All entries below must be reproduced without a single change.

======== Supplied records ========

# Cytoskeleton organisation > microfilament network > actin-membrane compartment interaction > NET-type actin-membrane nexus protein families

Organism: Triticum turgidum
Source: MapMan bin assignment (PLAZA 5.0)

Cytoskeleton organisation > microfilament network > actin-membrane compartment interaction > NET-type actin-membrane nexus protein families > actin-binding protein (NET1) (8):
TRITD5Av1G199700, TRITD5Bv1G025760, TRITD5Bv1G194510, TRITD1Bv1G080430, TRITD5Av1G024620, TRITD4Bv1G165020, TRITD4Av1G009540, TRITD1Av1G083160

Cytoskeleton organisation > microfilament network > actin-membrane compartment interaction > NET-type actin-membrane nexus protein families > actin-binding protein (NET2) (8):
TRITD1Bv1G018210, TRITD2Bv1G025260, TRITD2Av1G019050, TRITD1Bv1G165140, TRITD1Av1G014100, TRITD3Av1G287050, TRITD3Bv1G282780, TRITD1Av1G179000

Cytoskeleton organisation > microfilament network > actin-membrane compartment interaction > NET-type actin-membrane nexus protein families > actin-binding protein (NET3) (2):
TRITD2Av1G034270, TRITD2Bv1G043180

Cytoskeleton organisation > microfilament network > actin-membrane compartment interaction > NET-type actin-membrane nexus protein families > actin-binding protein (NET4) (4):
TRITD3Av1G028380, TRITD3Av1G028390, TRITD3Bv1G032780, TRITD3Bv1G032800

Identifier: 20.2.5.1
Parent terms: is a Cytoskeleton organisation > microfilament network > actin-membrane compartment interaction
Child terms with annotated genes: Cytoskeleton organisation > microfilament network > actin-membrane compartment interaction > NET-type actin-membrane nexus protein families > actin-binding protein (NET1) (8); Cytoskeleton organisation > microfilament network > actin-membrane compartment interaction > NET-type actin-membrane nexus protein families > actin-binding protein (NET2) (8); Cytoskeleton organisation > microfilament network > actin-membrane compartment interaction > NET-type actin-membrane nexus protein families > actin-binding protein (NET3) (2); Cytoskeleton organisation > microfilament network > actin-membrane compartment interaction > NET-type actin-membrane nexus protein families > actin-binding protein (NET4) (4)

========

Response to the exercise —
# Cytoskeleton organisation > microfilament network > actin-membrane compartment interaction > NET-type actin-membrane nexus protein families

Organism: Triticum turgidum
Source: MapMan bin assignment (PLAZA 5.0)

Cytoskeleton organisation > microfilament network > actin-membrane compartment interaction > NET-type actin-membrane nexus protein families > actin-binding protein (NET1) (8):
TRITD5Av1G199700, TRITD5Bv1G025760, TRITD5Bv1G194510, TRITD1Bv1G080430, TRITD5Av1G024620, TRITD4Bv1G165020, TRITD4Av1G009540, TRITD1Av1G083160

Cytoskeleton organisation > microfilament network > actin-membrane compartment interaction > NET-type actin-membrane nexus protein families > actin-binding protein (NET2) (8):
TRITD1Bv1G018210, TRITD2Bv1G025260, TRITD2Av1G019050, TRITD1Bv1G165140, TRITD1Av1G014100, TRITD3Av1G287050, TRITD3Bv1G282780, TRITD1Av1G179000

Cytoskeleton organisation > microfilament network > actin-membrane compartment interaction > NET-type actin-membrane nexus protein families > actin-binding protein (NET3) (2):
TRITD2Av1G034270, TRITD2Bv1G043180

Cytoskeleton organisation > microfilament network > actin-membrane compartment interaction > NET-type actin-membrane nexus protein families > actin-binding protein (NET4) (4):
TRITD3Av1G028380, TRITD3Av1G028390, TRITD3Bv1G032780, TRITD3Bv1G032800

Identifier: 20.2.5.1
Parent terms: is a Cytoskeleton organisation > microfilament network > actin-membrane compartment interaction
Child terms with annotated genes: Cytoskeleton organisation > microfilament network > actin-membrane compartment interaction > NET-type actin-membrane nexus protein families > actin-binding protein (NET1) (8); Cytoskeleton organisation > microfilament network > actin-membrane compartment interaction > NET-type actin-membrane nexus protein families > actin-binding protein (NET2) (8); Cytoskeleton organisation > microfilament network > actin-membrane compartment interaction > NET-type actin-membrane nexus protein families > actin-binding protein (NET3) (2); Cytoskeleton organisation > microfilament network > actin-membrane compartment interaction > NET-type actin-membrane nexus protein families > actin-binding protein (NET4) (4)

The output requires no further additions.